Phone Wars: The Day I Hung Up on My Husband
[This is Part 1 in the “Embrace Your Marriage: A Virtual Marriage Retreat” series. It runs each Monday this September. So come back on the 8th, 15th, 22nd, and the 29th for the other four parts.]

Have you ever hung up on your spouse? As in, with frustration, mid-call?

I have.

Turns out, it’s not quite as dramatic or satisfying as the old black-and-white flicks portray it to be. Perhaps because hitting one’s finger against the red iPhone “end call” icon lacks the flair of slamming the old-school receiver down with a wham!

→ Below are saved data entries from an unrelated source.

Vitamin B6 metabolism in Acinetobacter baumannii strain 470.1865
Subsystem of iCN718 strain model 470.1865, a genome-scale metabolic model of Acinetobacter baumannii strain 470.1865. It holds 11 reactions and 7 genes.

reaction | equation | compartment | EC | gene rule | PMID
Erythrose 4-phosphate dehydrogenase | D-Erythrose 4-phosphate + H2O + NAD+ <-> 4-Phospho-D-erythronate + 2 H+ + NADH | cytosol | 1.2.1.72 | ABAYE2594 | -
Erythronate 4-phosphate (4per) dehydrogenase | 4-Phospho-D-erythronate + NAD+ <-> H+ + NADH + 2-Oxo-3-hydroxy-4-phosphobutanoate | cytosol | 1.1.1.290 | ABAYE0853 | -
O-Phospho-4-hydroxy-L-threonine:2-oxoglutarate aminotransferase | L-Glutamate + 2-Oxo-3-hydroxy-4-phosphobutanoate <-> 2-Oxoglutarate + O-Phospho-4-hydroxy-L-threonine | cytosol | 2.6.1.52 | ABAYE0877 | -
4-Hydroxy-L-threonine synthase | H2O + O-Phospho-4-hydroxy-L-threonine -> 4-Hydroxy-L-threonine + Phosphate | cytosol | 4.2.3, 4.2.3.1 | ABAYE3531 | -
HT44D | H+ + NAD+ + O-Phospho-4-hydroxy-L-threonine -> 3-Amino-2-oxopropyl phosphate + CO2 + NADH | cytosol | - | ABAYE0489 | -
P5PSDP | 3-Amino-2-oxopropyl phosphate + 1-deoxy-D-xylulose 5-phosphate + NAD+ -> CO2 + 2 H2O + H+ + NADH + Pyridoxine 5'-phosphate + Phosphate | cytosol | - | ABAYE0945 | -
Pyridoxine 5'-phosphate oxidase | O2 + Pyridoxine 5'-phosphate -> Hydrogen peroxide + Pyridoxal 5'-phosphate | cytosol | 1.4.3.5 | ABAYE0168 | -
Pyridoxal 5-phosphate phosphatase | H2O + Pyridoxal 5'-phosphate -> Phosphate + Pyridoxal | cytosol | 3.1.3.74 | - | -
Pyridoxine oxidase | O2 + Pyridoxine <-> Hydrogen peroxide + Pyridoxal | cytosol | 1.1.3.12, 1.4.3.5 | ABAYE0168 | -
Pyridoxal oxidase | 2 H2O + Ammonium + 0.5 O2 + Pyridoxal <-> 2 Hydrogen peroxide + Pyridoxamine | cytosol | 1.4.3.5 | ABAYE0168 | -
Pyridoxamine 5'-phosphate oxidase | H2O + O2 + Pyridoxamine 5'-phosphate -> Hydrogen peroxide + Ammonium + Pyridoxal 5'-phosphate | cytosol | 1.4.3.5 | ABAYE0168 | -

Genes: ABAYE2594, ABAYE0853, ABAYE0877, ABAYE3531, ABAYE0168, ABAYE0489, ABAYE0945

It happened after our car died on a freeway off-ramp in the middle of nowhere. There we were, just me and our 8-year-old daughter and a car that had overheated itself to death, stranded in a small Georgia town. What made it worse was that I needed to be in South Carolina by morning to film a book-related television interview. So there was no calling Ted to drive two hours to come pick us up and take us back home.

By the time a band of strangers pushed the car to the nearest gas station, refilled the oil, and advised me to “take it to the shop,” it was 5 p.m. on a Wednesday. After making multiple phone calls, I discovered I had 60 minutes to make it to the car rental office our insurance company had recommended before they closed for the day. It was 30 minutes away. If I didn’t arrive by then, we were destined to stay in the town’s run-down motel and quite possibly miss my interview.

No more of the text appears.